# WHAT IS REQUIRED:
After repeating the line containing "(3) L-Aspartate 4-semialdehyde", stop; until then, repeat each line of the listing below exactly, starting with the first.

# DATA SHOWN:
Lysine biosynthesis, succinyl-DAP pathway, aspartate => lysine (module M00016, complete in this genome)
(1) L-Aspartate => 4-Phospho-L-aspartate. ATP + L-Aspartate <=> ADP + 4-Phospho-L-aspartate (R00480, EC 2.7.2.4). Catalysed by aspartate kinase: BTJ_389.
(2) 4-Phospho-L-aspartate => L-Aspartate 4-semialdehyde. L-Aspartate 4-semialdehyde + Orthophosphate + NADP+ <=> 4-Phospho-L-aspartate + NADPH + H+ (R02291, EC 1.2.1.11). Catalysed by aspartate-semialdehyde dehydrogenase: asd (BTJ_4999).
(3) L-Aspartate 4-semialdehyde => (2S,4S)-4-Hydroxy-2,3,4,5-tetrahydrodipicolinate. L-Aspartate 4-semialdehyde + Pyruvate <=> (2S,4S)-4-Hydroxy-2,3,4,5-tetrahydrodipicolinate + H2O (R10147, EC 4.3.3.7). Catalysed by 4-hydroxy-tetrahydrodipicolinate synthase: BTJ_1620, dapA (BTJ_2141), dapA (BTJ_311).
(4) (2S,4S)-4-Hydroxy-2,3,4,5-tetrahydrodipicolinate => 2,3,4,5-Tetrahydrodipicolinate. 2,3,4,5-Tetrahydrodipicolinate + NAD+ + H2O <=> (2S,4S)-4-Hydroxy-2,3,4,5-tetrahydrodipicolinate + NADH + H+ (R04198, EC 1.17.1.8). Catalysed by 4-hydroxy-tetrahydrodipicolinate reductase: dapB (BTJ_2971). Alternatively: 2,3,4,5-Tetrahydrodipicolinate + NADP+ + H2O <=> (2S,4S)-4-Hydroxy-2,3,4,5-tetrahydrodipicolinate + NADPH + H+ (R04199, EC 1.17.1.8). Catalysed by 4-hydroxy-tetrahydrodipicolinate reductase: dapB.
(5) 2,3,4,5-Tetrahydrodipicolinate => N-Succinyl-2-L-amino-6-oxoheptanedioate. Succinyl-CoA + 2,3,4,5-Tetrahydrodipicolinate + H2O <=> CoA + N-Succinyl-2-L-amino-6-oxoheptanedioate (R04365, EC 2.3.1.117). Catalysed by 2,3,4,5-tetrahydropyridine-2,6-dicarboxylate N-succinyltransferase: dapD (BTJ_461).
(6) N-Succinyl-2-L-amino-6-oxoheptanedioate => N-Succinyl-LL-2,6-diaminoheptanedioate. N-Succinyl-LL-2,6-diaminoheptanedioate + 2-Oxoglutarate <=> N-Succinyl-2-L-amino-6-oxoheptanedioate + L-Glutamate (R04475, EC 2.6.1.17). Catalysed by acetylornithine/N-succinyldiaminopimelate aminotransferase: argD (BTJ_1630); N-succinyldiaminopimelate aminotransferase: dapC (BTJ_462).
(7) N-Succinyl-LL-2,6-diaminoheptanedioate => LL-2,6-Diaminoheptanedioate. N-Succinyl-LL-2,6-diaminoheptanedioate + H2O <=> Succinate + LL-2,6-Diaminoheptanedioate (R02734, EC 3.5.1.18). Catalysed by succinyl-diaminopimelate desuccinylase: dapE (BTJ_459).
(8) LL-2,6-Diaminoheptanedioate <=> meso-2,6-Diaminoheptanedioate (R02735, EC 5.1.1.7). Catalysed by diaminopimelate epimerase: dapF (BTJ_2288).
(9) meso-2,6-Diaminoheptanedioate => L-Lysine. meso-2,6-Diaminoheptanedioate <=> L-Lysine + CO2 (R00451, EC 4.1.1.20). Catalysed by diaminopimelate decarboxylase: lysA (BTJ_2731), BTJ_4033.

Shikimate pathway, phosphoenolpyruvate + erythrose-4P => chorismate (module M00022, complete in this genome)
(1) Phosphoenolpyruvate + D-Erythrose 4-phosphate => 2-Dehydro-3-deoxy-D-arabino-heptonate 7-phosphate. Phosphoenolpyruvate + D-Erythrose 4-phosphate + H2O <=> 2-Dehydro-3-deoxy-D-arabino-heptonate 7-phosphate + Orthophosphate (R01826, EC 2.5.1.54). Catalysed by 3-deoxy-7-phosphoheptulonate synthase: BTJ_3057, BTJ_5393.
(2) 2-Dehydro-3-deoxy-D-arabino-heptonate 7-phosphate => 3-Dehydroquinate. 2-Dehydro-3-deoxy-D-arabino-heptonate 7-phosphate <=> 3-Dehydroquinate + Orthophosphate (R03083, EC 4.2.3.4). Catalysed by 3-dehydroquinate synthase: aroB (BTJ_2740).
(3) 3-Dehydroquinate => 3-Dehydroshikimate. 3-Dehydroquinate <=> 3-Dehydroshikimate + H2O (R03084, EC 4.2.1.10). Catalysed by 3-dehydroquinate dehydratase II: aroQ (BTJ_2930), aroQ (BTJ_3990).
(4) 3-Dehydroshikimate => Shikimate. Shikimate + NADP+ <=> 3-Dehydroshikimate + NADPH + H+ (R02413, EC 1.1.1.25). Catalysed by shikimate dehydrogenase: aroE (BTJ_2936).
(5) Shikimate => Shikimate 3-phosphate. ATP + Shikimate <=> ADP + Shikimate 3-phosphate (R02412, EC 2.7.1.71). Catalysed by shikimate kinase: BTJ_2739.
(6) Shikimate 3-phosphate => 5-O-(1-Carboxyvinyl)-3-phosphoshikimate. Phosphoenolpyruvate + Shikimate 3-phosphate <=> Orthophosphate + 5-O-(1-Carboxyvinyl)-3-phosphoshikimate (R03460, EC 2.5.1.19). Catalysed by 3-phosphoshikimate 1-carboxyvinyltransferase: aroA (BTJ_32).
(7) 5-O-(1-Carboxyvinyl)-3-phosphoshikimate => Chorismate. 5-O-(1-Carboxyvinyl)-3-phosphoshikimate <=> Chorismate + Orthophosphate (R01714, EC 4.2.3.5). Catalysed by chorismate synthase: aroC (BTJ_1042).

# EXERCISE ANSWER:
Lysine biosynthesis, succinyl-DAP pathway, aspartate => lysine (module M00016, complete in this genome)
(1) L-Aspartate => 4-Phospho-L-aspartate. ATP + L-Aspartate <=> ADP + 4-Phospho-L-aspartate (R00480, EC 2.7.2.4). Catalysed by aspartate kinase: BTJ_389.
(2) 4-Phospho-L-aspartate => L-Aspartate 4-semialdehyde. L-Aspartate 4-semialdehyde + Orthophosphate + NADP+ <=> 4-Phospho-L-aspartate + NADPH + H+ (R02291, EC 1.2.1.11). Catalysed by aspartate-semialdehyde dehydrogenase: asd (BTJ_4999).
(3) L-Aspartate 4-semialdehyde => (2S,4S)-4-Hydroxy-2,3,4,5-tetrahydrodipicolinate. L-Aspartate 4-semialdehyde + Pyruvate <=> (2S,4S)-4-Hydroxy-2,3,4,5-tetrahydrodipicolinate + H2O (R10147, EC 4.3.3.7). Catalysed by 4-hydroxy-tetrahydrodipicolinate synthase: BTJ_1620, dapA (BTJ_2141), dapA (BTJ_311).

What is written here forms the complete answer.